Jean-Paul JEAN, avocat général près la Cour de cassation, professeur associé à l'université de Poitiers, présente les résultats de l'enquête « Opinions des français sur la justice 2013 » réalisée au mois d'octobre dernier (Infostat justice n° 126).

Il existe des critiques récurrentes vis-à-vis de la justice .

55% des français ont confiance, 60% pensent que les juges sont indépendants. Mais la justice est jugée trop lente et trop complexe.

Les attentes prioritaires des français portent sur les délais, la simplification, l'information, le langage et le coût.

L'opinion est favorable aux solutions négociées en matière civile (compromis ou solution négociée dans un cadre juridique, ce qui n'exclut pas l'office du juge en seconde intervention).
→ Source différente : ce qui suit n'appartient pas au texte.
Tyrosine metabolism in Enterococcus faecalis CH570
Subsystem of AGORA2 Enterococcus faecalis CH570, a genome-scale metabolic model of Enterococcus faecalis CH570, version 2.01. It holds 5 reactions and 6 genes.

reaction | equation | compartment | EC | gene rule | PMID
3-Hydroxy-L-Tyrosine Carboxy-Lyase | L-dopa + H+ => CO2 + Dopamine | cytosol | 4.1.1.28 | 1158656.3.665.peg | -
prephenate dehydrogenase | NAD+ + Prephenate => 3-(4-hydroxyphenyl)pyruvate + CO2 + NADH | cytosol | 1.3.1.12 | 1158656.3.1566_15.peg | -
Tyrosine Transaminase | 2-Oxoglutarate + L-tyrosine <=> 3-(4-hydroxyphenyl)pyruvate + L-glutamate | cytosol | 2.6.1.1, 2.6.1.5, 2.6.1.57, 2.6.1.9 | 1158656.3.2229_21.peg or 1158656.3.230_21.peg or 1158656.3.915_21.peg | -
PrephenateNADP+ oxidoreductase(decarboxylating) | NADP+ + Prephenate => 3-(4-hydroxyphenyl)pyruvate + CO2 + NADPH | cytosol | 1.3.1.13 | UM5_RS12045 | -
L-Tyrosine Carboxy-Lyase | H+ + L-tyrosine => CO2 + Tyramine | cytosol | 4.1.1.25, 4.1.1.28 | 1158656.3.665.peg | -

Genes: 1158656.3.665.peg, 1158656.3.1566_15.peg, UM5_RS12045, 1158656.3.2229_21.peg, 1158656.3.230_21.peg, 1158656.3.915_21.peg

Pour d'autres contentieux (violences conjugales, conduite en état d'ivresse, protection des mineurs et des majeurs), la volonté est d'aller directement chez le juge.

L'opinion des justiciables (1/3 des français) n'est pas globalement différente de la représentation négative du fonctionnement de la justice, notamment s'agissant des délais judiciaires. Les citoyens attendent un meilleur service public de la justice grâce aux nouvelles technologies dont le recours est plébiscité.

L'image de l'avocat est bonne, personnage reconnu et indispensable, y compris lorsqu'il intervient au titre de l'aide juridictionnelle.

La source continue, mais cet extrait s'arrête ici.